▸ Exercise instructions
In the entries that follow, the lines from the one with "Organism: Homo sapiens" through the one with "CYP19A1 (Genital Infantilism)" are the ones to write out, exactly and with both ends included. Nothing else should appear.

▸ Given data
Hexose Catabolic Process (GO:0019320)
Homo sapiens, Enrichr library GO Biological Process 2026

Set type: genes annotated to a Gene Ontology biological process
Resource: http://www.geneontology.org/

Genes (18):
FUT1, FUT4, GLB1, FUT6, FUT8, GCK, GLB1L2, LRP5, GALE, FUT5, POFUT3, FUT2, GLB1L3, GLB1L, FUT7, HSD17B14, FUT9, TKTL1
Organism: Homo sapiens
Source: Harmonizome
Gene-disease associations sourced from curated repositories, GWAS catalogues, animal models and the scientific literature

EXT1, GPT, IFNA2, VIPR1 (Posttransfusion Viral Hepatitis)
SOX10 (Salivary Gland Sialoblastoma)
ACKR3 (Maxillary Sinus Carcinoma)
CRH, HSD17B4, POMC, TSC1, TSC2, UPB1 (Jackknife Seizures)
CAT (Congenital Absence Of Pancreas)
IL17A (Superficial Infection)
S100A10 (Advanced Lymphoma)
CCND1 (Synchronous Bilateral Breast Carcinoma)
NGLY1 (Tarsal Sclerosis)
ARMS2, CFB, CFH, COL15A1, FBLN5 (Basal Laminar Drusen (Disorder))
DNAJB9, FN1 (Fibrillary Glomerulonephritis)
EDNRB, MSRA (Neonatal Intestinal Obstruction)
NF2 (Occasional Neurofibromas; Neurofibromas present in a smaller number than usually seen in neurofibromatosis type 1. (Human Phenotype Ontology, HP_0009595))
ZFTA, MRTFB (Chondroid Lipoma; A lipoma that is a deep-seated, firm, yellow tumors that characteristically occur on the legs of women. (Human Disease Ontology, DOID_10208))
ZIC2, ZIC5 (Distal Monosomy 13Q Syndrome)
EPO (Bone Marrow Dysplasia)
FRAS1, FREM2, GRIP1 (Malformed Lacrimal Duct)
STS (Syndromic Recessive X-Linked Ichthyosis)
MEN1 (Pancreatic Islet Cell Adenoma; The presence of an adenoma of the pancreas with origin in a pancreatic B cell. (Human Phenotype Ontology, HP_0008261))
ADORA2B, FEV, HAS3, LCN1, MMP9, TGFB1 (Combined Pulmonary Fibrosis And Emphysema)
MBL2, NCF2 (Systemic Aspergillosis)
HMGB1 (Secondary Epilepsy)
BRCA1, BRCA2, SLC10A2, SMUG1 (Pelvic Cancer)
CYP19A1 (Genital Infantilism)
ATOH1, CDX2, HES1, MUC2 (Esophageal Intestinal Metaplasia)
IGF1 (Pancreatic Enlargement)
BPTF, GJA1 (Fifth Finger Distal Phalanx Clinodactyly; Bending or curvature of the distal phalanx of little finger in the radial direction (i.e., towards the 4th finger). (Human Phenotype Ontology, HP_0005769))
BMP2 (20P12.3 Microdeletion Syndrome)
ERBB3, SMUG1, SOST (Osteoblastic Bone Metastases)
ABO, CXCL8, IL1B, RPL38, TLR4, TNF (Chronic Secretory Otitis Media)

Collection: DisGeNET Gene-Disease Associations
ZNF804B (zinc finger protein 804B)
Homo sapiens, ChEA3 tissue library, fibroblast

Content: genes co-expressed with the factor in samples of this tissue

Co-expressed genes (300):
RPSAP34, MIOXP1, LACTBL1, BPIFB6, CRISP1, DEFB132, DSPP, GPR42, LCN8, P2RY10BP, CYP2C19, SIGLEC12, HSD3BP2, CT476828.21, CT476828.5, CST9, BNIP3P41, STRCP1, KRT18P50, TLR12P, FABP3P2, OR11H2, OR2G6, ZNF541, RP11-815J4.5,
ZNF646P1, OR1M1, C16orf78, IFNL3, RAD54L2, THEMIS3P, NCR2, APCS, FAM47A, OR2AP1, RP11-380D15.2, TRPV5, KRT125P, MTND2P18, NPAP1P4, OR6B3, RP11-59D5__B.3, PPP1R2C, MARVELD2, HDGFL1, RP11-501H19.2, RFPL3, RP11-692E14.1, VN1R36P, ANKRD66,
GAS2L1P1, DNAJB8, DUX4L19, RP11-434H6.2, AC092638.1, LIPT1P1, OR5BL1P, GRAMD4P2, SCGN, PASD1, SLC34A1, ABCD1P2, IL17A, RP11-179G8.1, PIGPP4, IFNA16, RP11-170L3.7, SAGE3P, HIRAP1, UGT2B29P, AP000403.3, RP11-182E14.1, OR13A1, AC018880.1, ITIH6,
C1QL1P1, RP11-768G3.1, SPATA31D3, OR51L1, CLUHP11, OR6C75, NDUFS5P4, RP11-534P19.1, RP11-468N14.5, RP11-88L20.1, AC005255.6, MTND1P28, CARTPT, NXF2B, AC136352.1, OR5M3, OR5T3, GARIN3, FTHL17, USP17L27, USP17L28, USP17L29, USP17L30, PNPT1P2, RP11-589N15.1,
MARK2P13, MTND3P13, RP11-282M24.1, OR10G6, GLUD1P9, RP11-626K17.5, OR7G2, NIP7P1, OR14C36, OPN1MW3, SLC2A7, NLRP2B, OR8A2P, OR2T6, AC093063.2, FATE1, MTND4P5, OR5AC4P, SPO11, MTND5P35, OR5BB1P, SPZ1, RP11-399F4.1, RP11-334E6.4, LYZL2,
FMO10P, FAM166AP6, CCR2, RPL32P35, OR4F7P, LILRA1, OR4Q1P, LONRF2P2, RP11-50I19.1, GFRA4, SLC22A12, HORMAD2, TMPRSS11GP, IRF5P1, OR1I1, RP4-591B8.3, FAM24A, PABPC1P8, TRPC2, RP11-358N4.6, SLC20A1P3, MED15P8, POM121L3P, NPAP1P6, RP11-746P2.6,
UBTFL1, PAWRP1, CASR, MTND4P27, PRAMEF22, SPATA31D4, EI24P3, GUCY2F, RP11-366M4.19, KLK15, RP11-402P6.2, POTEA, RNF152P1, SPATA31A6, GTF2F2P2, PRAMEF34P, ADAM2, SLC10A2, RP11-16P20.2, BMP6P1, TRIM60P15, RP11-126O22.9, TRIM60P13, RP11-342M1.6, TRAV3,
LYPLA1P1, AKAP4, OR52N3P, AC090954.5, LA16C-60G3.6, RP11-548K12.5, PPIAP17, VN2R1P, PRR35, FMR1NB, GOLGA8EP, RPSAP68, TMEM174, SPATA31F2P, MGAM2, RP11-41L14.1, FAM187B2P, ACTL9, RP11-104H15.12, RP11-104C4.2, FABP9, POM121L1P, CRP, MAGEB1, VN2R3P,
KRTAP10-7, TCP11X2, OR6C3, OTP, OR8C1P, AGR3, ELOA3DP, RP3-477O4.5, RP11-457I16.4, OR51I2, DUX4L18, CTAGE16P, PUDPP3, RP11-813B8.1, BRS3, CROCCP1, RP11-339F13.2, PRAMEF15, CICP5, AQP2, KNCN, VWC2L, OR4K15, LOXHD1, RP11-314A15.3,
SPRR2B, CTD-2014B16.1, RP3-431A14.4, OR2AG1, TLK1P1, APOA5, RARRES2P1, DUX4L28, EIF4A3P1, CICP13, KRTAP9-12P, LGALS9B, PPP1R26P3, TSPO2, FOXD4L6, BPIFA4P, CTD-2649C14.1, PARVG, RP11-344N17.9, SUPT20HL2, RP11-131O15.2, AVPR2, C11orf40, DUX4L34, AC018892.9,
CTD-2501O3.2, ZNF705G, OR6C73P, PDHA2, TMEM82, BX842568.2, RP11-216N14.5, OR2AH1P, LL22NC03-88E1.17, KYNUP2, RAB28P2, RP11-64C12.7, MROH4P, UMOD, HK3, AC013444.1, IL17REL, OR5B19P, RP11-433P17.1, ENPP7P11, OR52N4, ADAM20P3, RP13-146A14.1, RP11-486O13.5, MS4A14,
ACY3, LPA, APOC2, RP11-746P2.3, RP11-338N12.1, NLRP6, RP11-275N1.3, RP11-529A4.15, ENTR1P1, CTD-3073N11.7, KRTAP8-3P, OR5BM1P, WBP1LP11, IGKV2OR22-3, ZSWIM5P3, RP11-684B2.5, HSFY1P1, IGHV3OR16-7, PNMA5, RP11-93B21.1, MTND1P24, RP4-552O12.1, TEKT1, ZNF114P1, GSX1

▸ Completed exercise
Organism: Homo sapiens
Source: Harmonizome
Gene-disease associations sourced from curated repositories, GWAS catalogues, animal models and the scientific literature

EXT1, GPT, IFNA2, VIPR1 (Posttransfusion Viral Hepatitis)
SOX10 (Salivary Gland Sialoblastoma)
ACKR3 (Maxillary Sinus Carcinoma)
CRH, HSD17B4, POMC, TSC1, TSC2, UPB1 (Jackknife Seizures)
CAT (Congenital Absence Of Pancreas)
IL17A (Superficial Infection)
S100A10 (Advanced Lymphoma)
CCND1 (Synchronous Bilateral Breast Carcinoma)
NGLY1 (Tarsal Sclerosis)
ARMS2, CFB, CFH, COL15A1, FBLN5 (Basal Laminar Drusen (Disorder))
DNAJB9, FN1 (Fibrillary Glomerulonephritis)
EDNRB, MSRA (Neonatal Intestinal Obstruction)
NF2 (Occasional Neurofibromas; Neurofibromas present in a smaller number than usually seen in neurofibromatosis type 1. (Human Phenotype Ontology, HP_0009595))
ZFTA, MRTFB (Chondroid Lipoma; A lipoma that is a deep-seated, firm, yellow tumors that characteristically occur on the legs of women. (Human Disease Ontology, DOID_10208))
ZIC2, ZIC5 (Distal Monosomy 13Q Syndrome)
EPO (Bone Marrow Dysplasia)
FRAS1, FREM2, GRIP1 (Malformed Lacrimal Duct)
STS (Syndromic Recessive X-Linked Ichthyosis)
MEN1 (Pancreatic Islet Cell Adenoma; The presence of an adenoma of the pancreas with origin in a pancreatic B cell. (Human Phenotype Ontology, HP_0008261))
ADORA2B, FEV, HAS3, LCN1, MMP9, TGFB1 (Combined Pulmonary Fibrosis And Emphysema)
MBL2, NCF2 (Systemic Aspergillosis)
HMGB1 (Secondary Epilepsy)
BRCA1, BRCA2, SLC10A2, SMUG1 (Pelvic Cancer)
CYP19A1 (Genital Infantilism)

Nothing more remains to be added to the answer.